TASK INPUT:
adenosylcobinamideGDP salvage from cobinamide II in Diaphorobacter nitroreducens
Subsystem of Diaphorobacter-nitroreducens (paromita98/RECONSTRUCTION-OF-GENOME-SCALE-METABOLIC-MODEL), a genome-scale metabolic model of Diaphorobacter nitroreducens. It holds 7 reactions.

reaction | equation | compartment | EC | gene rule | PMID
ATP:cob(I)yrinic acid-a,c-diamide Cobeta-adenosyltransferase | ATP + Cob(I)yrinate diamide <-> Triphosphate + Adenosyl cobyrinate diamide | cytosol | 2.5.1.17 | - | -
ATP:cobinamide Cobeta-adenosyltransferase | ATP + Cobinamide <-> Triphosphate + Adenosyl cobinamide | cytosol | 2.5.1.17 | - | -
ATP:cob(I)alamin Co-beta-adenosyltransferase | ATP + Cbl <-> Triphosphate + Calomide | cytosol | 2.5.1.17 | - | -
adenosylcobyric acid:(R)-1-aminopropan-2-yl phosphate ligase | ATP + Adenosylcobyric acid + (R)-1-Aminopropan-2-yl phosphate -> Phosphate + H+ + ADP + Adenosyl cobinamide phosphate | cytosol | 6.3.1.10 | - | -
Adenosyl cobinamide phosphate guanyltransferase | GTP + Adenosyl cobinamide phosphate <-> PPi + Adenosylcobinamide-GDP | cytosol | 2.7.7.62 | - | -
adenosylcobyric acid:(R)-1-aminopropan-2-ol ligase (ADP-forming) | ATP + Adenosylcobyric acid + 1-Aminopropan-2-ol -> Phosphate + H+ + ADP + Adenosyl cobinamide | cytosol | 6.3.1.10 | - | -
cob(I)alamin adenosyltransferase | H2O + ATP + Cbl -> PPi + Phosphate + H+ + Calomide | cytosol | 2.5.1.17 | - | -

TASK DETAILS: Reply with exactly the lines above from the one that contains "Subsystem of Diaphorobacter-nitroreducens" through the final line of the material, and with nothing else.

EXERCISE RESULT:
Subsystem of Diaphorobacter-nitroreducens (paromita98/RECONSTRUCTION-OF-GENOME-SCALE-METABOLIC-MODEL), a genome-scale metabolic model of Diaphorobacter nitroreducens. It holds 7 reactions.

reaction | equation | compartment | EC | gene rule | PMID
ATP:cob(I)yrinic acid-a,c-diamide Cobeta-adenosyltransferase | ATP + Cob(I)yrinate diamide <-> Triphosphate + Adenosyl cobyrinate diamide | cytosol | 2.5.1.17 | - | -
ATP:cobinamide Cobeta-adenosyltransferase | ATP + Cobinamide <-> Triphosphate + Adenosyl cobinamide | cytosol | 2.5.1.17 | - | -
ATP:cob(I)alamin Co-beta-adenosyltransferase | ATP + Cbl <-> Triphosphate + Calomide | cytosol | 2.5.1.17 | - | -
adenosylcobyric acid:(R)-1-aminopropan-2-yl phosphate ligase | ATP + Adenosylcobyric acid + (R)-1-Aminopropan-2-yl phosphate -> Phosphate + H+ + ADP + Adenosyl cobinamide phosphate | cytosol | 6.3.1.10 | - | -
Adenosyl cobinamide phosphate guanyltransferase | GTP + Adenosyl cobinamide phosphate <-> PPi + Adenosylcobinamide-GDP | cytosol | 2.7.7.62 | - | -
adenosylcobyric acid:(R)-1-aminopropan-2-ol ligase (ADP-forming) | ATP + Adenosylcobyric acid + 1-Aminopropan-2-ol -> Phosphate + H+ + ADP + Adenosyl cobinamide | cytosol | 6.3.1.10 | - | -
cob(I)alamin adenosyltransferase | H2O + ATP + Cbl -> PPi + Phosphate + H+ + Calomide | cytosol | 2.5.1.17 | - | -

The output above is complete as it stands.